Do you ever feel like life is way more uncertain than you would like? Do you ever find yourself making a list simply because it makes something feel concrete in your life? Or maybe just taking slow deep breaths to steady a heartbeat that won’t stop skittering too fast because you don’t know what life will look like tomorrow or a month from tomorrow?
2014 has been the most unexpected year.
By nature, I’m a planner. I like things to be settled, organized, and certain. I can do spontaneity, but I like it within the time that I set aside for it. Yes, planned spontaneity. Is that an oxymoron? Please don’t tell me because I like my safe spontaneity.
Whatever my expectations were at the beginning of the year, they were completely blown out of the water.
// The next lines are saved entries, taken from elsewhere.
Ap4A
Type: metabolite

Targets:
P2Y12 receptor [P2RY12] (antagonist; pIC50 6.0; human; PMID 12815166)
P2Y13 receptor [P2RY13] (antagonist; pIC50 6.7; human; PMID 12815166)
P2Y2 receptor [P2RY2] (agonist, full agonist, selective; pEC50 6.1; human; PMID 11711032, 1393282)
P2Y4 receptor [P2ry4] (agonist, partial agonist; pEC50 5.9; rat; PMID 10779375)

I think I’ll keep expectations shelved as I head into 2015.
To the All-Knowing God for Whom There is No Uncertainty,
I lay the mess of fears for the future and present into your hands because you keep showing up in my life with deep breaths and long sighs. I can rely on you.
Will you look into the future for me, climbing above the wall that blocks my view of the road ahead and shouting down from the height some directions for how best to move forward? My muscles are sore from the days past and shaking with every step. I look to you, waiting for your words of guidance and reassuring shout.
May gratitude be my companion as I step-by-step follow your wall-shouts from above.